2016年04月26日 | 観劇・文楽・歌舞伎
   この浄瑠璃「妹背山婦女庭訓」は、、中大兄皇子(後の天智天皇)や中臣鎌足(後の藤原鎌足)らが蘇我入鹿を暗殺し滅ぼした大化の改新に題材をとったもので、いわば、入鹿が主役の物語である。
   近松半二たちの作による五段の浄瑠璃だが、今回の通し狂言では、冒頭の「大内の段」と最後の五段目の入鹿が討たれて帝が復位して、久我之助と雛鳥との供養が行われる「志賀都の段」が省略されているが、正味8時間に及ぶ非常に意欲的な舞台であった。

   歌舞伎や文楽で、見取り公演で、特に三段目の「妹山背山の段」や、四段目の「杉酒屋の段」から「金殿の段」くらいは、何度も見る機会があったので、お馴染みだが、このように通しで見ると、作品への思いが、一段と増して、浄瑠璃の良さ豊かさが分かって、非常に楽しめるのである。
   それに、この劇場の文楽の場合には、オペラ劇場と同じように、舞台正面上部に字幕が表示されるので、ストーリー展開が、微妙なところまで良く分かって、非常に良い。

   第一部は、大判事清澄と太宰の後室定高は領地争いで対立している不仲の間柄なのだが、その両家の清澄の子久我之助と定高の娘雛鳥が、春日大社の社殿で、一目惚れして恋に落ちる「小松原の段」から始まる。時代が変わっても、若い男女の愛は同じか、堂々と抱き合って唇を交わすと言うシーンまで披露する。しかし、これが悲劇の発端である。
   蘇我入鹿が、権力を誇って居丈高であった父の蝦夷子を失脚させて自殺に追い込み、大判事を案内役として帝位を奪うべく禁裏に乗り込む。
   逃げてきた天智帝の寵姫である鎌足の娘采女を久我之助が入水したと偽って匿い、猿沢の池で入鹿謀反を知った天智帝を、鎌足の子淡海が、落ち延びさせる。
   入鹿は、大判事清澄と太宰の後室定高を呼び出して、天智帝と后にと望む采女の行方を激しく詰問し、さもなければと、子息久我之助を家来に、雛鳥を入内に差し出すよう命ずる。

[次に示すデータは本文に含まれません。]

Clusters of the STRING functional association network
Organism: Nakaseomyces glabratus CBS 138

RNA polymerase I complex: B4UN44_CANGA, Q6FLF2_CANGA, Q6FNZ9_CANGA, Q6FPQ9_CANGA, Q6FQI3_CANGA, Q6FSJ7_CANGA, Q6FUU6_CANGA, Q6FV16_CANGA
mRNA decay by 3 to 5 exoribonuclease: Q6FK34_CANGA, Q6FKW1_CANGA, Q6FMS9_CANGA, Q6FP13_CANGA, Q6FPX1_CANGA, Q6FQD7_CANGA, Q6FR95_CANGA, Q6FRN4_CANGA, Q6FS07_CANGA, SSD1, Q6FSJ5_CANGA, Q6FSM7_CANGA, Q6FTE6_CANGA, Q6FUI1_CANGA, Q6FVB5_CANGA, Q6FVE3_CANGA, Q6FWV6_CANGA, Q6FXA6_CANGA
Nuclear exosome (RNase complex): Q6FKW1_CANGA, Q6FP13_CANGA, Q6FPX1_CANGA, Q6FR95_CANGA, Q6FRN4_CANGA, Q6FS07_CANGA, SSD1, Q6FSM7_CANGA, Q6FTE6_CANGA, Q6FUI1_CANGA, Q6FVB5_CANGA, Q6FVE3_CANGA, Q6FXA6_CANGA
Nuclear exosome (RNase complex): Q6FKW1_CANGA, Q6FP13_CANGA, Q6FPX1_CANGA, Q6FR95_CANGA, Q6FRN4_CANGA, Q6FSM7_CANGA, Q6FTE6_CANGA, Q6FXA6_CANGA
Elongator holoenzyme complex, and tRNA wobble position uridine thiolation: Q6FIJ3_CANGA, Q6FIL7_CANGA, Q6FJH0_CANGA, NCS2, NCS6, Q6FME7_CANGA, Q6FNC8_CANGA, UBA4, Q6FRU3_CANGA, Q6FRX7_CANGA, URM1
Elongator holoenzyme complex: Q6FIJ3_CANGA, Q6FIL7_CANGA, Q6FJH0_CANGA, Q6FNC8_CANGA, Q6FRU3_CANGA, Q6FRX7_CANGA
Protein kinase CK2 complex, and Endonucleolytic cleavage in 5-ETS of tricistronic rRNA transcript (SSU-rRNA, 5.8S rRNA, LSU-rRNA): RRP36, Q6FQL8_CANGA, Q6FQY9_CANGA, CKB2, CKA2, Q6FXV5_CANGA
Mixed, incl. GTP1/OBG, conserved site, and Positive regulation of cellular respiration: Q6FIS5_CANGA, Q6FKQ3_CANGA, Q6FNV9_CANGA, Q6FQ74_CANGA, Q6FVK3_CANGA, Q6FW28_CANGA
Exonuclease, RNase T/DNA polymerase III, and rRNA (adenine) methyltransferase activity: REX3, Q6FTR3_CANGA, Q6FUP7_CANGA, BMT2-2, CCA1
Set3 complex: Q6FKW3_CANGA, Q6FLZ9_CANGA, CPR1, Q6FX13_CANGA, Q6FY81_CANGA
Formation of a pool of free 40S subunits: B4UN40_CANGA, B4UN51_CANGA, F2Z629_CANGA, Q6FIR2_CANGA, Q6FJ02_CANGA, Q6FJ95_CANGA, Q6FJG3_CANGA, RPS6A, Q6FJN5_CANGA, Q6FJZ0_CANGA, RPS1, Q6FKH8_CANGA, Q6FL18_CANGA, RPS23, RPS28A, Q6FLX0_CANGA, RPS11B, RPS21, Q6FMK1_CANGA, Q6FMN5_CANGA, Q6FMQ4_CANGA, Q6FN77_CANGA, Q6FNN1_CANGA, RPL16A, Q6FNU0_CANGA, RPS12, Q6FPJ9_CANGA, RPL2, Q6FPV0_CANGA, RPS25, RPS16, RPL10A, RPL43, RPL32, Q6FSH6_CANGA, Q6FSL2_CANGA, RPL7, Q6FSW9_CANGA, Q6FT00_CANGA, Q6FT65_CANGA, Q6FTC5_CANGA, RPL3, RPL11, RPP0, Q6FTT4_CANGA, Q6FUJ6_CANGA, Q6FUP9_CANGA, Q6FV86_CANGA, Q6FVG7_CANGA, Q6FVG8_CANGA, Q6FVV8_CANGA, Q6FW89_CANGA, RPL31, Q6FXS5_CANGA, Q6FXW9_CANGA, RPL24, RPL30, Q6FY78_CANGA, Q6FYA5_CANGA, Q6FYB0_CANGA
Formation of a pool of free 40S subunits: B4UN40_CANGA, B4UN51_CANGA, F2Z629_CANGA, Q6FIR2_CANGA, Q6FJ02_CANGA, Q6FJ95_CANGA, RPS6A, Q6FJN5_CANGA, RPS1, Q6FKH8_CANGA, Q6FL18_CANGA, RPS23, RPS28A, Q6FLX0_CANGA, RPS11B, RPS21, Q6FMK1_CANGA, Q6FMN5_CANGA, Q6FMQ4_CANGA, Q6FN77_CANGA, Q6FNN1_CANGA, RPL16A, Q6FNU0_CANGA, RPS12, Q6FPJ9_CANGA, RPL2, Q6FPV0_CANGA, RPS16, RPL10A, RPL43, RPL32, Q6FSH6_CANGA, Q6FSL2_CANGA, RPL7, Q6FSW9_CANGA, Q6FT00_CANGA, Q6FT65_CANGA, Q6FTC5_CANGA, RPL3, RPL11, Q6FTT4_CANGA, Q6FUJ6_CANGA, Q6FUP9_CANGA, Q6FV86_CANGA, Q6FVG7_CANGA, Q6FVG8_CANGA, Q6FVV8_CANGA, Q6FW89_CANGA, Q6FXS5_CANGA, Q6FXW9_CANGA, RPL24, RPL30, Q6FY78_CANGA
Formation of a pool of free 40S subunits: B4UN40_CANGA, B4UN51_CANGA, F2Z629_CANGA, Q6FIR2_CANGA, Q6FJ02_CANGA, Q6FJ95_CANGA, RPS6A, Q6FJN5_CANGA, RPS1, Q6FKH8_CANGA, Q6FL18_CANGA, RPS23, RPS28A, Q6FLX0_CANGA, RPS11B, RPS21, Q6FMK1_CANGA, Q6FMN5_CANGA, Q6FMQ4_CANGA, Q6FN77_CANGA, RPL16A, Q6FNU0_CANGA, RPS12, Q6FPJ9_CANGA, RPL2, Q6FPV0_CANGA, RPS16, RPL10A, RPL43, RPL32, Q6FSH6_CANGA, Q6FSL2_CANGA, RPL7, Q6FSW9_CANGA, Q6FT65_CANGA, Q6FTC5_CANGA, RPL3, RPL11, Q6FTT4_CANGA, Q6FUJ6_CANGA, Q6FV86_CANGA, Q6FVG8_CANGA, Q6FVV8_CANGA, Q6FXS5_CANGA, Q6FXW9_CANGA, RPL24, RPL30, Q6FY78_CANGA
Formation of a pool of free 40S subunits: B4UN40_CANGA, B4UN51_CANGA, F2Z629_CANGA, Q6FIR2_CANGA, Q6FJ95_CANGA, Q6FL18_CANGA, RPS23, Q6FLX0_CANGA, RPS11B, Q6FMK1_CANGA, Q6FMN5_CANGA, RPL16A, RPS12, RPL2, RPS16, RPL10A, RPL43, Q6FSH6_CANGA, RPL7, Q6FSW9_CANGA, Q6FTC5_CANGA, RPL3, RPL11, Q6FUJ6_CANGA, Q6FV86_CANGA, Q6FVV8_CANGA, Q6FXS5_CANGA, Q6FXW9_CANGA, RPL24, RPL30, Q6FY78_CANGA
Formation of a pool of free 40S subunits: B4UN40_CANGA, Q6FJ95_CANGA, RPS23, Q6FLX0_CANGA, RPS11B, Q6FMK1_CANGA, RPL2, RPS16, RPL10A, Q6FSH6_CANGA, RPL7, Q6FSW9_CANGA, RPL3, Q6FVV8_CANGA, Q6FXW9_CANGA, RPL24, RPL30, Q6FY78_CANGA
Mixed, incl. Ribosomal protein L37ae/L37e, and Ribosomal protein L7Ae/L30e/S12e/Gadd45: B4UN51_CANGA, F2Z629_CANGA, Q6FIR2_CANGA, Q6FL18_CANGA, Q6FMN5_CANGA, RPL16A, RPS12, RPL43, Q6FTC5_CANGA, RPL11, Q6FUJ6_CANGA, Q6FV86_CANGA, Q6FXS5_CANGA
Formation of the ternary complex, and subsequently, the 43S complex, and Ribosomal protein L2, domain 2: Q6FJ02_CANGA, RPS6A, Q6FJN5_CANGA, RPS1, Q6FKH8_CANGA, RPS28A, RPS21, Q6FMQ4_CANGA, Q6FN77_CANGA, Q6FNU0_CANGA, Q6FPJ9_CANGA, Q6FPV0_CANGA, RPL32, Q6FSL2_CANGA, Q6FT65_CANGA, Q6FTT4_CANGA, Q6FVG8_CANGA
Mixed, incl. 60s Acidic ribosomal protein, and Translation protein SH3-like domain superfamily: Q6FJG3_CANGA, Q6FJZ0_CANGA, RPS25, RPP0, RPL31, Q6FYA5_CANGA, Q6FYB0_CANGA
Mixed, incl. Ribosomal protein S13, and Ribosomal protein S10: Q6FKW5_CANGA, Q6FN33_CANGA, Q6FPA1_CANGA, Q6FS94_CANGA, RPS29
Eukaryotic Translation Elongation: TCTP_CANGA, Q6FKC1_CANGA, Q6FL96_CANGA, TEF1, EFB1
Signal recognition particle: Q6FL06_CANGA, Q6FM21_CANGA, Q6FMH6_CANGA, SEC65, Q6FSF7_CANGA, Q6FV06_CANGA
Organellar ribosome: B4UMY1_CANGA, B4UN08_CANGA, Q6FIZ8_CANGA, Q6FJ84_CANGA, Q6FJ86_CANGA, Q6FJB9_CANGA, Q6FJS9_CANGA, Q6FJT0_CANGA, Q6FJY0_CANGA, Q6FK52_CANGA, MRPL4, Q6FKK6_CANGA, Q6FKT9_CANGA, MRPS9, Q6FLD6_CANGA, Q6FLV1_CANGA, RSM10, Q6FM48_CANGA, Q6FM54_CANGA, Q6FMP3_CANGA, Q6FN51_CANGA, RML2, Q6FNI9_CANGA, Q6FNJ4_CANGA, Q6FNJ5_CANGA, Q6FNR2_CANGA, Q6FNZ6_CANGA, Q6FPB1_CANGA, Q6FPI8_CANGA, Q6FPL7_CANGA, Q6FQ32_CANGA, Q6FQ40_CANGA, Q6FQ77_CANGA, Q6FQW1_CANGA, Q6FQX6_CANGA, Q6FR15_CANGA, MRPL2, MNP1, Q6FSL8_CANGA, Q6FST6_CANGA, Q6FST7_CANGA, Q6FSX0_CANGA, Q6FSY9_CANGA, Q6FTK1_CANGA, Q6FTN6_CANGA, RRF1, Q6FUD1_CANGA, Q6FUK7_CANGA, Q6FVM5_CANGA, Q6FVV0_CANGA, Q6FWL2_CANGA, Q6FXB8_CANGA, Q6FXD4_CANGA, Q6FXD5_CANGA, Q6FXF9_CANGA, Q6FXK2_CANGA
Zinc finger C2H2 superfamily: Q6FK18_CANGA, Q6FL55_CANGA, Q6FM45_CANGA, Q6FN76_CANGA, Q6FUB6_CANGA
Organellar large ribosomal subunit, and Ribosomal protein S9: B4UMY1_CANGA, B4UN08_CANGA, Q6FIZ8_CANGA, Q6FJT0_CANGA, Q6FJY0_CANGA, Q6FKK6_CANGA, MRPS9, Q6FLD6_CANGA, Q6FLV1_CANGA, Q6FM48_CANGA, Q6FM54_CANGA, RML2, Q6FNJ4_CANGA, Q6FNJ5_CANGA, Q6FPB1_CANGA, Q6FQW1_CANGA, Q6FR15_CANGA, MRPL2, MNP1, Q6FSL8_CANGA, Q6FSX0_CANGA, Q6FSY9_CANGA, Q6FTN6_CANGA, Q6FUD1_CANGA, Q6FXB8_CANGA
Organellar large ribosomal subunit, and Ribosomal protein L23: B4UN08_CANGA, Q6FIZ8_CANGA, Q6FJT0_CANGA, Q6FKK6_CANGA, Q6FM54_CANGA, Q6FPB1_CANGA, MRPL2, MNP1, Q6FSY9_CANGA, Q6FTN6_CANGA
Organellar large ribosomal subunit: MRPS9, Q6FLD6_CANGA, Q6FLV1_CANGA, Q6FM48_CANGA, RML2, Q6FNJ5_CANGA, Q6FQW1_CANGA, Q6FR15_CANGA, Q6FSX0_CANGA, Q6FUD1_CANGA, Q6FXB8_CANGA
Mixed, incl. Ribosomal protein L3, and Ribosomal protein S9: MRPS9, Q6FLD6_CANGA, Q6FNJ5_CANGA, Q6FQW1_CANGA, Q6FXB8_CANGA
Organellar small ribosomal subunit, and Organellar large ribosomal subunit: Q6FJ84_CANGA, Q6FJB9_CANGA, Q6FJS9_CANGA, Q6FK52_CANGA, MRPL4, Q6FKT9_CANGA, RSM10, Q6FMP3_CANGA, Q6FN51_CANGA, Q6FNZ6_CANGA, Q6FPI8_CANGA, Q6FPL7_CANGA, Q6FQ32_CANGA, Q6FQ77_CANGA, Q6FQX6_CANGA, Q6FST7_CANGA, Q6FTK1_CANGA, Q6FUK7_CANGA, Q6FVM5_CANGA, Q6FVV0_CANGA, Q6FWL2_CANGA, Q6FXD5_CANGA, Q6FXK2_CANGA
Organellar small ribosomal subunit: Q6FJ84_CANGA, Q6FJS9_CANGA, Q6FK52_CANGA, Q6FKT9_CANGA, RSM10, Q6FN51_CANGA, Q6FPL7_CANGA, Q6FQ32_CANGA, Q6FQ77_CANGA, Q6FST7_CANGA, Q6FVM5_CANGA, Q6FVV0_CANGA, Q6FWL2_CANGA
Mixed, incl. Ribosomal_S15, and Ribosomal protein S10: Q6FJ84_CANGA, Q6FK52_CANGA, Q6FKT9_CANGA, RSM10, Q6FQ32_CANGA, Q6FVM5_CANGA
Mixed, incl. Ribosomal protein L23, and Ribosomal protein L30p/L7e: MRPL4, Q6FMP3_CANGA, Q6FNZ6_CANGA, Q6FQX6_CANGA, Q6FUK7_CANGA, Q6FXK2_CANGA
Organellar small ribosomal subunit, and PEBP-like superfamily: Q6FJ32_CANGA, Q6FLD1_CANGA, Q6FLG7_CANGA, Q6FM09_CANGA, Q6FMA1_CANGA, Q6FNA8_CANGA, MRP10, Q6FNB6_CANGA, Q6FNC5_CANGA, Q6FNQ6_CANGA, Q6FP37_CANGA, Q6FQ61_CANGA, Q6FRP2_CANGA, Q6FS01_CANGA, Q6FTI3_CANGA, RSM25, Q6FWL7_CANGA, Q6FY34_CANGA
Organellar small ribosomal subunit: Q6FJ32_CANGA, Q6FLD1_CANGA, Q6FM09_CANGA, Q6FMA1_CANGA, Q6FNC5_CANGA, Q6FP37_CANGA, Q6FQ61_CANGA, Q6FS01_CANGA, RSM25, Q6FWL7_CANGA, Q6FY34_CANGA
Manganese/iron superoxide dismutase, C-terminal, and Enoyl-CoA hydratase/isomerase domain: Q6FM09_CANGA, Q6FP37_CANGA, RSM25, Q6FWL7_CANGA, Q6FY34_CANGA
PEBP-like superfamily, and Organellar large ribosomal subunit: Q6FLG7_CANGA, Q6FNB6_CANGA, Q6FNQ6_CANGA, Q6FRP2_CANGA, Q6FTI3_CANGA
Translation initiation factor activity, and Regulation of translational initiation in response to starvation: GCN3, NIP1, TIF32, RFU1, PAB1, TIF34, Q6FM70_CANGA, PRT1, Q6FMD7_CANGA, Q6FNC4_CANGA, Q6FP03_CANGA, TIF3, Q6FQ84_CANGA, TIF1, TIF35, Q6FSE4_CANGA, Q6FSF3_CANGA, Q6FSL4_CANGA, Q6FST2_CANGA, Q6FVB2_CANGA, Q6FVR4_CANGA, TIF5, Q6FW99_CANGA, Q6FWB2_CANGA, ARB1, Q6FX17_CANGA, Q6FXR0_CANGA, HCR1, TIF45
Mixed, incl. multi-eIF complex, and Initiation factor 4G: NIP1, TIF32, RFU1, PAB1, TIF34, PRT1, Q6FP03_CANGA, TIF3, TIF1, TIF35, Q6FSF3_CANGA, Q6FVB2_CANGA, Q6FVR4_CANGA, TIF5, Q6FWB2_CANGA, HCR1, TIF45
Formation of cytoplasmic translation initiation complex: NIP1, TIF32, TIF34, PRT1, TIF35, Q6FSF3_CANGA, TIF5, HCR1
Initiation factor 4G, and Protein kinase A binding: PAB1, TIF1, Q6FVB2_CANGA, Q6FVR4_CANGA, TIF45
RSC-type complex, and SWI/SNF complex: B4UN01_CANGA, Q6FIV9_CANGA, Q6FIY4_CANGA, SNF2, Q6FLM9_CANGA, Q6FLN2_CANGA, Q6FLW5_CANGA, Q6FMT7_CANGA, Q6FMX8_CANGA, Q6FNS0_CANGA, Q6FPM5_CANGA, Q6FPS6_CANGA, Q6FQL5_CANGA, Q6FSQ1_CANGA, Q6FTR2_CANGA, SFH1, Q6FU66_CANGA, SNF6, Q6FVD5_CANGA, Q6FWT5_CANGA, Q6FXE6_CANGA, Q6FXH7_CANGA, Q6FXX6_CANGA, Q6FY75_CANGA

   その後が、2時間にも及ぶ「妹山背山の段」で、久我之助と雛鳥を死に追いやる悲劇が展開される。
   舞台は、中央に川が流れていて、上手が背山で大判事清澄の館(男の世界)で、下手は妹山太宰館(女の世界)であり、下手にも床が設けられて、両床に太夫と三味線が分かれて、それぞれが掛け合う華麗な競演が演じられて感動的である。歌舞伎では、更に、両花道が設けられて、大判事が背山側、定高が妹山側から登場する。
   定高は、入鹿への入内を拒否して久我之助の命を救うべく死を選んだ雛鳥の首を討ち、大判事清澄は、采女探索の手がかりを消すために自害する久我之助の切腹を許す。
   定高は、雛鳥の首を雛人形とともに川に流して、対岸の大判事が弓で引きよせて受け取って、瀕死の状態の久我之助の面前に置くと、久我之助は、雛鳥の首を抱きしめてこと切れる。
   滔々と流れる吉野川をはさんで向かい合う桜花が春爛漫と咲き誇る山を背にして繰り広げられる両家の悲劇。最後に、両家は和解するのだが、後の祭り。
   日本の「ロメオとジュリエット」バージョンだが、入鹿の横暴が招いた悲しくも儚いナイトメアである。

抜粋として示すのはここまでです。